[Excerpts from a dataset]

Pathway: Teichoic acid biosynthesis - Usitatibacter rugosus
KEGG pathway uru00552
Organism: Usitatibacter rugosus (Prokaryotes > Bacteria > Betaproteobacteria > Usitatibacter)
Class: Metabolism > Glycan biosynthesis and metabolism

Teichoic acids (TAs) are a class of cell surface glycopolymers found in the cell wall of Gram-positive bacteria. They are anionic polymers consisting of glycerol phosphate (GroP) or ribitol phosphate (RboP) repeat units linked by phosphodiester bonds. There are two types of teichoic acids: wall teichoic acid (WTA), which is attached to peptidoglycan by a disaccharide linkage unit, and lipoteichoic acid (LTA), which is attached to the plasma membrane by the Glc-DAG anchor. The repat units of both WTA and LTA may further be modified by glycosyl residues and/or D-alanine esters, generating structural variations.

## Reactions
- di-trans,poly-cis-Undecaprenyl diphosphate => di-trans,poly-cis-Undecaprenyl phosphate. di-trans,poly-cis-Undecaprenyl diphosphate + H2O <=> di-trans,poly-cis-Undecaprenyl phosphate + Orthophosphate (R05627, EC 3.6.1.27). Catalysed by undecaprenyl-diphosphatase: uppP (DSM104443_00047).
- UDP-N-acetyl-D-glucosamine + di-trans,poly-cis-Undecaprenyl phosphate => N-Acetyl-alpha-D-glucosaminyl-diphospho-ditrans,octacis-undecaprenol. UDP-N-acetyl-D-glucosamine + di-trans,poly-cis-Undecaprenyl phosphate <=> N-Acetyl-alpha-D-glucosaminyl-diphospho-ditrans,octacis-undecaprenol + UMP (R12859, EC 2.7.8.33). Catalysed by UDP-GlcNAc:undecaprenyl-phosphate/decaprenyl-phosphate GlcNAc-1-phosphate transferase: wecA_1 (DSM104443_02812).

## Compounds on the map
UDP-N-acetyl-alpha-D-glucosamine; Choline; D-Alanine; CDP-choline; Phosphatidylglycerol; CDP-glycerol; Choline phosphate; 1,2-Diacyl-sn-glycerol; CDP-ribitol; di-trans,poly-cis-Undecaprenyl diphosphate; UDP-2-acetamido-4-dehydro-2,6-dideoxyglucose; di-trans,poly-cis-Undecaprenyl phosphate; N-Acetyl-beta-D-mannosaminyl-(1->4)-N-acetyl-alpha-D-glucosaminyl-diphospho-ditrans,octacis-undecaprenol; UDP-D-glucose; UDP-D-galactose; UDP-N-acetyl-D-glucosamine; UDP-N-acetyl-D-galactosamine; UDP-N-acetyl-D-mannosamine; beta-GlcNAc-P-undecaprenol; N-Acetyl-alpha-D-glucosaminyl-diphospho-ditrans,octacis-undecaprenol; 4-O-[(2R)-1-Glycerophospho]-N-acetyl-beta-D-mannosaminyl-(1->4)-N-acetyl-alpha-D-glucosaminyl-diphospho-ditrans,octacis-undecaprenol; PolyGroP-WTA; alpha-Glycosylated WTA; Und-PP-GlcNAc-ManNAc-GroP-RboP; PolyRboP-WTA; beta-Glycosylated WTA; (Ala)1 (Glc)1 (GlcNAc)1 (Gro)1 (ManNAc)1 (Rib-ol)2 (*)1 (P)3 (PP-Und)1; (GlcNAc)1 (Gro)2 (ManNAc)1 (P)2 (PP-Und)1; (GlcNAc)1 (Gro)2 (ManNAc)1 (Rib-ol)1 (*)1 (P)3 (PP-Und)1; alpha-O-GlcNAcylated WTA; (Ala)1 (GlcNAc)2 (Gro)2 (ManNAc)1 (Rib-ol)1 (*)1 (P)3 (PP-Und)1; beta-O-GlcNAcylated WTA; (Ala)1 (GlcNAc)2 (Gro)2 (ManNAc)1 (Rib-ol)1 (*)1 (P)3 (PP-Und)1; (GlcNAc)2 (Gro)2 (ManNAc)1 (Rib-ol)1 (*)1 (P)3 (PP-Und)1; (Ala)1 (GlcNAc)2 (Gro)2 (ManNAc)1 (Rib-ol)1 (*)1 (P)3 (PP-Und)1; (Ala)1 (Glc)1 (GlcNAc)1 (Gro)2 (ManNAc)1 (*)1 (P)2 (PP-Und)1; beta-Glc-DAG; Glc2-DAG; GroP-Glc2DAG; Polyglycerolphosphate lipoteichoic acid; (DAG)1 (Glc)2 (GlcNAc)1 (Gro)2 (*)1 (P)2; (Ala)1 (DAG)1 (Glc)2 (GlcNAc)1 (Gro)2 (*)1 (P)2; alpha-Glc-DAG; GalGlc-DAG; GroP-Gal-Glc-DAG; Polyglycerolphosphate lipoteichoic acid; Und-P-Gal; (DAG)1 (Gal)2 (Glc)1 (Gro)2 (*)1 (P)2; (Ala)1 (DAG)1 (Gal)2 (Glc)1 (Gro)2 (*)1 (P)2; UDP-AATGal; (FucNAc4N)1 (PP-Und)1; (FucNAc4N)1 (Glc)1 (PP-Und)1; (FucNAc4N)1 (Glc)1 (Rib-ol)1 (P)1 (PP-Und)1; (FucNAc4N)1 (GalNAc)1 (Glc)1 (Rib-ol)1 (P)1 (PP-Und)1; (FucNAc4N)1 (GalNAc)2 (Glc)1 (Rib-ol)1 (P)1 (PP-Und)1; (Cho)1 (FucNAc4N)1 (GalNAc)2 (Glc)1 (Rib-ol)1 (P)2 (PP-Und)1; (Cho)2 (FucNAc4N)1 (GalNAc)2 (Glc)1 (Rib-ol)1 (P)3 (PP-Und)1; (Cho)4 (FucNAc4N)2 (GalNAc)4 (Glc)2 (Rib-ol)2 (*)1 (P)6 (PP-Und)1; (Cho)4 (DAG)1 (FucNAc4N)2 (GalNAc)4 (Glc)3 (Rib-ol)2 (*)1 (P)6

## Related pathways
- Glycerolipid metabolism; Terpenoid backbone biosynthesis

(Task instructions) Copy out the data exactly as it stands, leaving nothing out.

(Exercise result)
Pathway: Teichoic acid biosynthesis - Usitatibacter rugosus
KEGG pathway uru00552
Organism: Usitatibacter rugosus (Prokaryotes > Bacteria > Betaproteobacteria > Usitatibacter)
Class: Metabolism > Glycan biosynthesis and metabolism

Teichoic acids (TAs) are a class of cell surface glycopolymers found in the cell wall of Gram-positive bacteria. They are anionic polymers consisting of glycerol phosphate (GroP) or ribitol phosphate (RboP) repeat units linked by phosphodiester bonds. There are two types of teichoic acids: wall teichoic acid (WTA), which is attached to peptidoglycan by a disaccharide linkage unit, and lipoteichoic acid (LTA), which is attached to the plasma membrane by the Glc-DAG anchor. The repat units of both WTA and LTA may further be modified by glycosyl residues and/or D-alanine esters, generating structural variations.

## Reactions
- di-trans,poly-cis-Undecaprenyl diphosphate => di-trans,poly-cis-Undecaprenyl phosphate. di-trans,poly-cis-Undecaprenyl diphosphate + H2O <=> di-trans,poly-cis-Undecaprenyl phosphate + Orthophosphate (R05627, EC 3.6.1.27). Catalysed by undecaprenyl-diphosphatase: uppP (DSM104443_00047).
- UDP-N-acetyl-D-glucosamine + di-trans,poly-cis-Undecaprenyl phosphate => N-Acetyl-alpha-D-glucosaminyl-diphospho-ditrans,octacis-undecaprenol. UDP-N-acetyl-D-glucosamine + di-trans,poly-cis-Undecaprenyl phosphate <=> N-Acetyl-alpha-D-glucosaminyl-diphospho-ditrans,octacis-undecaprenol + UMP (R12859, EC 2.7.8.33). Catalysed by UDP-GlcNAc:undecaprenyl-phosphate/decaprenyl-phosphate GlcNAc-1-phosphate transferase: wecA_1 (DSM104443_02812).

## Compounds on the map
UDP-N-acetyl-alpha-D-glucosamine; Choline; D-Alanine; CDP-choline; Phosphatidylglycerol; CDP-glycerol; Choline phosphate; 1,2-Diacyl-sn-glycerol; CDP-ribitol; di-trans,poly-cis-Undecaprenyl diphosphate; UDP-2-acetamido-4-dehydro-2,6-dideoxyglucose; di-trans,poly-cis-Undecaprenyl phosphate; N-Acetyl-beta-D-mannosaminyl-(1->4)-N-acetyl-alpha-D-glucosaminyl-diphospho-ditrans,octacis-undecaprenol; UDP-D-glucose; UDP-D-galactose; UDP-N-acetyl-D-glucosamine; UDP-N-acetyl-D-galactosamine; UDP-N-acetyl-D-mannosamine; beta-GlcNAc-P-undecaprenol; N-Acetyl-alpha-D-glucosaminyl-diphospho-ditrans,octacis-undecaprenol; 4-O-[(2R)-1-Glycerophospho]-N-acetyl-beta-D-mannosaminyl-(1->4)-N-acetyl-alpha-D-glucosaminyl-diphospho-ditrans,octacis-undecaprenol; PolyGroP-WTA; alpha-Glycosylated WTA; Und-PP-GlcNAc-ManNAc-GroP-RboP; PolyRboP-WTA; beta-Glycosylated WTA; (Ala)1 (Glc)1 (GlcNAc)1 (Gro)1 (ManNAc)1 (Rib-ol)2 (*)1 (P)3 (PP-Und)1; (GlcNAc)1 (Gro)2 (ManNAc)1 (P)2 (PP-Und)1; (GlcNAc)1 (Gro)2 (ManNAc)1 (Rib-ol)1 (*)1 (P)3 (PP-Und)1; alpha-O-GlcNAcylated WTA; (Ala)1 (GlcNAc)2 (Gro)2 (ManNAc)1 (Rib-ol)1 (*)1 (P)3 (PP-Und)1; beta-O-GlcNAcylated WTA; (Ala)1 (GlcNAc)2 (Gro)2 (ManNAc)1 (Rib-ol)1 (*)1 (P)3 (PP-Und)1; (GlcNAc)2 (Gro)2 (ManNAc)1 (Rib-ol)1 (*)1 (P)3 (PP-Und)1; (Ala)1 (GlcNAc)2 (Gro)2 (ManNAc)1 (Rib-ol)1 (*)1 (P)3 (PP-Und)1; (Ala)1 (Glc)1 (GlcNAc)1 (Gro)2 (ManNAc)1 (*)1 (P)2 (PP-Und)1; beta-Glc-DAG; Glc2-DAG; GroP-Glc2DAG; Polyglycerolphosphate lipoteichoic acid; (DAG)1 (Glc)2 (GlcNAc)1 (Gro)2 (*)1 (P)2; (Ala)1 (DAG)1 (Glc)2 (GlcNAc)1 (Gro)2 (*)1 (P)2; alpha-Glc-DAG; GalGlc-DAG; GroP-Gal-Glc-DAG; Polyglycerolphosphate lipoteichoic acid; Und-P-Gal; (DAG)1 (Gal)2 (Glc)1 (Gro)2 (*)1 (P)2; (Ala)1 (DAG)1 (Gal)2 (Glc)1 (Gro)2 (*)1 (P)2; UDP-AATGal; (FucNAc4N)1 (PP-Und)1; (FucNAc4N)1 (Glc)1 (PP-Und)1; (FucNAc4N)1 (Glc)1 (Rib-ol)1 (P)1 (PP-Und)1; (FucNAc4N)1 (GalNAc)1 (Glc)1 (Rib-ol)1 (P)1 (PP-Und)1; (FucNAc4N)1 (GalNAc)2 (Glc)1 (Rib-ol)1 (P)1 (PP-Und)1; (Cho)1 (FucNAc4N)1 (GalNAc)2 (Glc)1 (Rib-ol)1 (P)2 (PP-Und)1; (Cho)2 (FucNAc4N)1 (GalNAc)2 (Glc)1 (Rib-ol)1 (P)3 (PP-Und)1; (Cho)4 (FucNAc4N)2 (GalNAc)4 (Glc)2 (Rib-ol)2 (*)1 (P)6 (PP-Und)1; (Cho)4 (DAG)1 (FucNAc4N)2 (GalNAc)4 (Glc)3 (Rib-ol)2 (*)1 (P)6

## Related pathways
- Glycerolipid metabolism; Terpenoid backbone biosynthesis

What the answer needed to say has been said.